- **Exercise description**
If a line in the following entries contains the string "Diphosphate", it counts toward the total; report only that total.

[Extracted data entries]

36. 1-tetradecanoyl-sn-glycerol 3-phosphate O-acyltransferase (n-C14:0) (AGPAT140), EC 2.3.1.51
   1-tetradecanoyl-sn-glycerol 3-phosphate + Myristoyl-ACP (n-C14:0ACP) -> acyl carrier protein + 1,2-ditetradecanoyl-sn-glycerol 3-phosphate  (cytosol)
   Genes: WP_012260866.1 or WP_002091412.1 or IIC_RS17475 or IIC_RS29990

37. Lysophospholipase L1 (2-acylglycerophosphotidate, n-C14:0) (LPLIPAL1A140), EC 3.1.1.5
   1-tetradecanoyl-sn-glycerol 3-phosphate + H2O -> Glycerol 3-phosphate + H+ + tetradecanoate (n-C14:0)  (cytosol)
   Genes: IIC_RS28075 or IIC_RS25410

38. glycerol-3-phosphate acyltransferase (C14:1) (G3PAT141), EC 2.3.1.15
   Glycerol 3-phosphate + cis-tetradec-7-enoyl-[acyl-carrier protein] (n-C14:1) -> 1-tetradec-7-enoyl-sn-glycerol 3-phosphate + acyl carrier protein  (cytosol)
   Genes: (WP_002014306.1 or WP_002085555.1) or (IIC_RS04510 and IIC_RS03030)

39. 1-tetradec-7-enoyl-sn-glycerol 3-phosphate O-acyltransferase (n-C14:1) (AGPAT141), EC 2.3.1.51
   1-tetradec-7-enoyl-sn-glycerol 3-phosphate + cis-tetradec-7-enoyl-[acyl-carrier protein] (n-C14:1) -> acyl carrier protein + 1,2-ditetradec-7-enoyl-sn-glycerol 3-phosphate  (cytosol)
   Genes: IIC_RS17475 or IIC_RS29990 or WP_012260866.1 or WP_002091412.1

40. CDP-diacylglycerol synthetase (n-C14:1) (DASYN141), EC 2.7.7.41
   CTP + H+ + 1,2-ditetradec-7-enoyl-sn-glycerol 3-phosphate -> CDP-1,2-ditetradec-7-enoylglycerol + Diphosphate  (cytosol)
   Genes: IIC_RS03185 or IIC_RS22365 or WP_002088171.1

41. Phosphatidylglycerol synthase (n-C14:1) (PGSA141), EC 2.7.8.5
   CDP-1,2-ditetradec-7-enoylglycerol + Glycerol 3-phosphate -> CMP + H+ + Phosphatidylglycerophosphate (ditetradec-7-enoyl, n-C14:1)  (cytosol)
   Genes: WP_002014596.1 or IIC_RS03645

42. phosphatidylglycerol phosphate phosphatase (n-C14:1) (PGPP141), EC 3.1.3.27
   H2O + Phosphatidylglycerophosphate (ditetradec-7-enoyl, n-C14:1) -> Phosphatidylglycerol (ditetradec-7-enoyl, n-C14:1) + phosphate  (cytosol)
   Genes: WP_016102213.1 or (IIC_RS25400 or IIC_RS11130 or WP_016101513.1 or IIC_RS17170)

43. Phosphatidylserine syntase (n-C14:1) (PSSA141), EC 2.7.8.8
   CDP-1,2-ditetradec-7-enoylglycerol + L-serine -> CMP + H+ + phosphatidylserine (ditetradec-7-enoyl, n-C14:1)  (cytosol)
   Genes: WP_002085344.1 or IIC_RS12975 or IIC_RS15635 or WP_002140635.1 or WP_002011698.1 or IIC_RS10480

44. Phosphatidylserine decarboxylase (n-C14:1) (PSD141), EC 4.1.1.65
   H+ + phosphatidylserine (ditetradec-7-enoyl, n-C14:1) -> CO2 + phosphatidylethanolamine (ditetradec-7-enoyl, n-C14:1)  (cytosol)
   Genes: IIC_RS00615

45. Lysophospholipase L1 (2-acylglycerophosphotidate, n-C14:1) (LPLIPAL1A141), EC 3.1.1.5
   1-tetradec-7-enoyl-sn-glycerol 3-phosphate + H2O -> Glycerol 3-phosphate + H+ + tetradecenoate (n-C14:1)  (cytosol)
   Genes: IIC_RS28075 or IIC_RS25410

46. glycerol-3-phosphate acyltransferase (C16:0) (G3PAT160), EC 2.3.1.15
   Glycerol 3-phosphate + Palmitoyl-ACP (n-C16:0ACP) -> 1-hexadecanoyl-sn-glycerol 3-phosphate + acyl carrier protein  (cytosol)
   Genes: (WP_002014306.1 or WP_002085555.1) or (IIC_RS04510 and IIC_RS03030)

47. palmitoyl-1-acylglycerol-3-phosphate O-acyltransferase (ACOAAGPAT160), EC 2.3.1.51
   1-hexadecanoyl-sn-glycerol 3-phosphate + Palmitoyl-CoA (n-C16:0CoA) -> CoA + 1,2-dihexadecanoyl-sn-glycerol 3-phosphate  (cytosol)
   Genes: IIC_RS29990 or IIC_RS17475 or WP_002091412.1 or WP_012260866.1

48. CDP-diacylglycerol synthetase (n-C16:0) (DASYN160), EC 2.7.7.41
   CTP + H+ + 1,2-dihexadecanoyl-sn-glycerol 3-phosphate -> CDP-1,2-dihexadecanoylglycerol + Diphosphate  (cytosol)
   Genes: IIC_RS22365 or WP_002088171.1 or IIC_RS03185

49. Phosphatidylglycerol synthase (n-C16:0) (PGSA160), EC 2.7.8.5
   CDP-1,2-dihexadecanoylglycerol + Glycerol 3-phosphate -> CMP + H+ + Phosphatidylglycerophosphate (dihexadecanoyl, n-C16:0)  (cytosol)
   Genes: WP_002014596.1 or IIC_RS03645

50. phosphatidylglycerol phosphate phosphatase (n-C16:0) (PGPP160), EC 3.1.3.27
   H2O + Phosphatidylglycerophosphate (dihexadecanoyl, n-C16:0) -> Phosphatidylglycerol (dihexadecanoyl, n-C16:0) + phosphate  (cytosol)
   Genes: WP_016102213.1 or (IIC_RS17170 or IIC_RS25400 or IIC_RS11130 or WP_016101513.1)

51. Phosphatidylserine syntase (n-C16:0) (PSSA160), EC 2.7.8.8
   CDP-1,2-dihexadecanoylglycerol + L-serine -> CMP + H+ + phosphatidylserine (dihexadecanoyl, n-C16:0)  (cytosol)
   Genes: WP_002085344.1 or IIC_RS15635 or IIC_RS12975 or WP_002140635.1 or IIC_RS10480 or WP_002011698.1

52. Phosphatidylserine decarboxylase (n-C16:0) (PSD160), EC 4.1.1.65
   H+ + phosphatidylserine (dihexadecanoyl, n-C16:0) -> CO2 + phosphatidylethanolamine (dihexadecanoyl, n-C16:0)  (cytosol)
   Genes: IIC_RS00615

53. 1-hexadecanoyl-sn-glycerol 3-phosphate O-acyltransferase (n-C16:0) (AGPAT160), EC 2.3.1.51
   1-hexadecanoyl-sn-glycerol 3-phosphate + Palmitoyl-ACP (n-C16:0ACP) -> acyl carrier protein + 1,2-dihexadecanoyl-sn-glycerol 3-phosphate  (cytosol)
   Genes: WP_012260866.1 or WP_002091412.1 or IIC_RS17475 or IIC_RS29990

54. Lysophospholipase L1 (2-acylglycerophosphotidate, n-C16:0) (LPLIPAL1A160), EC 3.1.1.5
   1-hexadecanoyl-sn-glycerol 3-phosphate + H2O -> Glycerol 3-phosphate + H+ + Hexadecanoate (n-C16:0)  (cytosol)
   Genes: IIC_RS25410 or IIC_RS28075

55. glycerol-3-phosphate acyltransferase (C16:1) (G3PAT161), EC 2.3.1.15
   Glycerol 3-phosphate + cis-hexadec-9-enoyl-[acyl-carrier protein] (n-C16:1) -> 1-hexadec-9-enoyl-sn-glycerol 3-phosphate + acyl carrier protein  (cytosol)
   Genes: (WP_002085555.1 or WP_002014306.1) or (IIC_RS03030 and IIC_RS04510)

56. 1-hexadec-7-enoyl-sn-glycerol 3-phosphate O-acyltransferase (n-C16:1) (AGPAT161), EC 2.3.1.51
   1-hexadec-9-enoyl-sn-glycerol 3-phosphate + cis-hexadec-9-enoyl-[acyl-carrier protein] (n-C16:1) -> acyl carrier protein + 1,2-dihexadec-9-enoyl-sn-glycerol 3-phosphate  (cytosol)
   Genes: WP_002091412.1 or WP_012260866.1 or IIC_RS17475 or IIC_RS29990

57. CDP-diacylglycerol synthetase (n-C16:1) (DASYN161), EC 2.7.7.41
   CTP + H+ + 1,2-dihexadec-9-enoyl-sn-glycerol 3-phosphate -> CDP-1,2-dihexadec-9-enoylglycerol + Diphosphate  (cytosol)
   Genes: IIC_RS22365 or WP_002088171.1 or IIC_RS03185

- **Result**
3